Negó con la cabeza. —Oh, no soy la esposa de Harold. Solo estamos saliendo.

—Oh, nunca lo hubiera adivinado —dije con media risa y levanté a NB del suelo. Se inquietó en mis brazos, pero lo sostuve con firmeza—. Ustedes dos se ven tan lindos juntos.

Eso la hizo girarse hacia mí con una sonrisa. —Soy Stacy.

—Vonnie —dije, aceptando su mano extendida—. ¿Qué has escuchado sobre el mejorado juego de golf de Harold?

Tenía que dirigir la conversación en la dirección correcta antes de que NB hiciera algo que ambos lamentaríamos. Se retorció, y sus garras traseras se clavaron en mi estómago. Lo bajé de nuevo con una expresión severa y un dedo señalándolo. No creo que captara mi mensaje amenazador.

—Ha estado jugando muy bien —dijo Stacy—. Practica casi todas las noches y a veces los fines de semana me lleva al campo y yo conduzco el carrito para él.

—Suena divertido —mentí. Conducir un carrito de golf durante horas mientras solo avanzas unos pocos kilómetros por hora entre largas paradas parecía horrible. Esperaba que Broadrick nunca se aficionara a ese deporte.

Asintió con ojos grandes y brillantes resaltados por su delineador de ojos estilo cat-eye. —Y cuando llegamos a casa, siempre está de humor después de una victoria.

Puaj. Hice todo lo posible por mantener el disgusto fuera de mi cara. No necesitaba ni quería escuchar sobre la vida sexual de nadie. —Eso es… bueno.

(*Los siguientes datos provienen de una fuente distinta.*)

# NDUFB5
Organism: Homo sapiens
Identifier: O43674
Protein name: NADH dehydrogenase [ubiquinone] 1 beta subcomplex subunit 5, mitochondrial

Regulation collected from pathway and interaction resources:
FOXP3 (Forkhead box protein P3) regulates transcription of NDUFB5 [HTRIdb; PMID 20554955]

Intercellular roles and location: intracellular, transmembrane, transmembrane predicted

Miré alrededor del lugar, dando una vuelta alrededor del sofá para mantener a NB en movimiento para que no se sintiera lo suficientemente cómodo como para levantar una pata. El apartamento parecía normal, aunque envejecido, y Stacy parecía agradable. Aunque, algo en ella daba un ligero aire de chica superficial. Tal vez era la minifalda y el top sin tirantes.

—Cuando Harold quiere algo, siempre va a por ello con toda su energía. No ha disminuido el ritmo todavía —dijo, levantando un hombro hacia su barbilla en medio encogimiento—. Eso fue lo que me conquistó la primera vez que lo vi en el yate de Ramone. Un hombre necesita tener chispa.

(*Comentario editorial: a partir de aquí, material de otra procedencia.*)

Morita, N.; Haga, S.; Ohmiya, Y.; Ozaki, M. Long-term ex vivo and in vivo monitoring of tumor progression by using dual luciferases (2016), Anal. Biochem., 497, 24-26 .
Organisms: Cypridina noctiluca
Localisation: extracellular (the enzyme is secreted)
Variants: concept of tumor monitoring using dual luciferases, construction of the expression vector, and evaluation of tumor monitoring systems using dual luciferases from Cypridina noctiluca and firefly Photinus pyralis, overview. The enzymes are expressed in human breast cancercells MDA-MB-231, followed by inoculatin of the MDA-MB-231/FIC cell suspension subcutaneously into the back of 6-week-old male nude mice lacking T-cell function (BALB/cAJcl-nu/nu). The expressed CLuc is secreted into the blood from the cells and circulates in the living body. The blood containing CLuc can be drawn by using glass micro-hematocrit capillary tubes or a syringe
Application: analysis (the secreted Cypridina luciferase (CLuc) is used as an ex vivo indicator to continuously monitor tumor progression. On the other hand, the non-secreted firefly luciferase is used as an in vivo indicator to analyze the spatial distribution of the tumor at suitable time points indicated by CLuc. Tumor monitoring systems using dual luciferases are available, allowing long-term bioluminescence imaging under minimal stress for the experimental animals, e.g. BALB/cAJcl-nu/nu mice. Continuous non-invasive measurement of CLuc activity for tumor growth allows us to determine a suitable time to assess tumor spatial distribution and growth, thereby, reducing the animal stress and the experimental cost)

Chase, A. Activity and inhibition of Cypridina luciferase quantitative measurement, analysis of inhibition by urea, and some effects of sodium and potassium ions (2015), Biolumin. Progr., 2015, 115-136 .
Organisms: Cypridina sp.
Natural substrates and products: Cypridina luciferin + O2 -> oxidized Cypridina luciferin + CO2 + hv
Substrates and products: evaluation of a method of measuring activity of Cypridina luciferase under conditions which minimize complicating with a relatively simple photoelectric light integrator, detailed overview
Metals and ions: K+ (activates the enzyme by about 50% at higher pH values); Na+ (activates the enzyme by about 50% at lower pH values)
Inhibitors (-): Urea (at 5.0 M urea, the half-time of the enzyme is 45 min, at 6.0 M urea 8 min, and at 7.5 M urea, the enzyme is inactivated within 1 min. r´Reversible, non-competitive inhibition of the luciferase activity occurs at concentrations up to 1.5 M)
KM: Michaelis-Menten kinetics
pH optimum: 6.8 (assay at)
Temperature optimum: 26 °C (assay at)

—Sí, eso es lo que yo siempre digo también. —Mi cabeza se movió hacia arriba y luego hacia abajo, a la derecha, luego a la izquierda, haciendo un círculo completo. Realmente esperaba que esto no nos llevara de nuevo a hablar de su “chispa” en el dormitorio—. ¿Harold y Ramone navegan juntos en yate con frecuencia?

¿Ramone lo ayudaba a hacer trampa? Ramone no daba precisamente la impresión de ser un buen golfista cuando lo conocí en la oficina de correos.

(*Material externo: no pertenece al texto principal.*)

Published model iCR744: Amino acids and related molecules
Organism: an organism that the file does not name
5 reactions and 6 genes.
The model file names no subsystems; reactions are grouped by the subsystem or pathway that their identifiers have in BiGG, VMH, KEGG or MetaCyc.

- alaala + h2o → 2 ala-D in the extracellular. D-alanyl-aminopeptidase (EC 3.4.13.22), encoded by Rfer_3107.
- fmet + h2o → for + met-L in the cytoplasm. formylmethionine deformylase (EC 3.5.1.31), encoded by Rfer_3860 or Rfer_2202.
- gthrd + h2o → cgly + glu-L in the extracellular. gamma-glutamyltransferase (EC 3.4.19, 3.4.19.13), encoded by Rfer_3386.
- coa + mmalsa-S + nad → co2 + nadh + ppcoa in the cytoplasm. methylmalonate-semialdehyde dehydrogenase (acylating), encoded by Rfer_0372.
- cys-L + h2o → h2s + h + nh4 + pyr in the cytoplasm. Tryptophanase (L-cysteine) (EC 4.4.1.1, 4.4.1.28, 4.4.1.8), encoded by Rfer_2475.

Genes: Rfer_3107, Rfer_3860, Rfer_2202, Rfer_3386, Rfer_0372, Rfer_2475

Stacy asintió. —Cada pocas semanas. Creo que disfrutan tratando de superarse mutuamente, pero yo siempre me aseguro de que Harold gane al final de la noche.

Tenía muchas preguntas pero suficiente autopreservación como para no hacerlas. Las respuestas me asustaban más de lo que admitiría.

NB tiró de su correa, caminando hacia la puerta del condominio y haciéndome saber que estaba listo para irse. No parecía que Stacy tuviera la respuesta de cómo Harold hacía trampa en el golf. O si la tenía, no planeaba decírmelo.

Stacy me siguió más allá de la mesa de cristal, y dije:

—Realmente aprecio haberte conocido hoy. Deberíamos salir alguna vez.

Lo decía en serio. Ella debía ser unos años mayor que yo pero parecía genial, incluso si tenía dudas sobre su pasado. Preguntas que nunca haría porque cómo otras mujeres conseguían dinero no era asunto mío. Lo que fuera que tuviera con Harold era su asunto.

Mi frustrante perrito arañó la puerta y meneó la cola.

—También fue un placer conocerte —dijo ella—. Le diré a Harold que pasaste por aquí.

Me quedé helada. Mierda. Eso no había sido parte de mi plan. Realmente tenía que dejar de improvisar. —No, no. Dejémoslo como una sorpresa. Le preguntaré la próxima vez que lo vea.

No quería que se preparara antes de que pudiera interrogarlo.

Esperó mientras yo salía y me giraba en el pasillo. —No hay problema. Espero que puedas mejorar tu juego. Sé lo en serio que se toman el golf los hombres en esta isla.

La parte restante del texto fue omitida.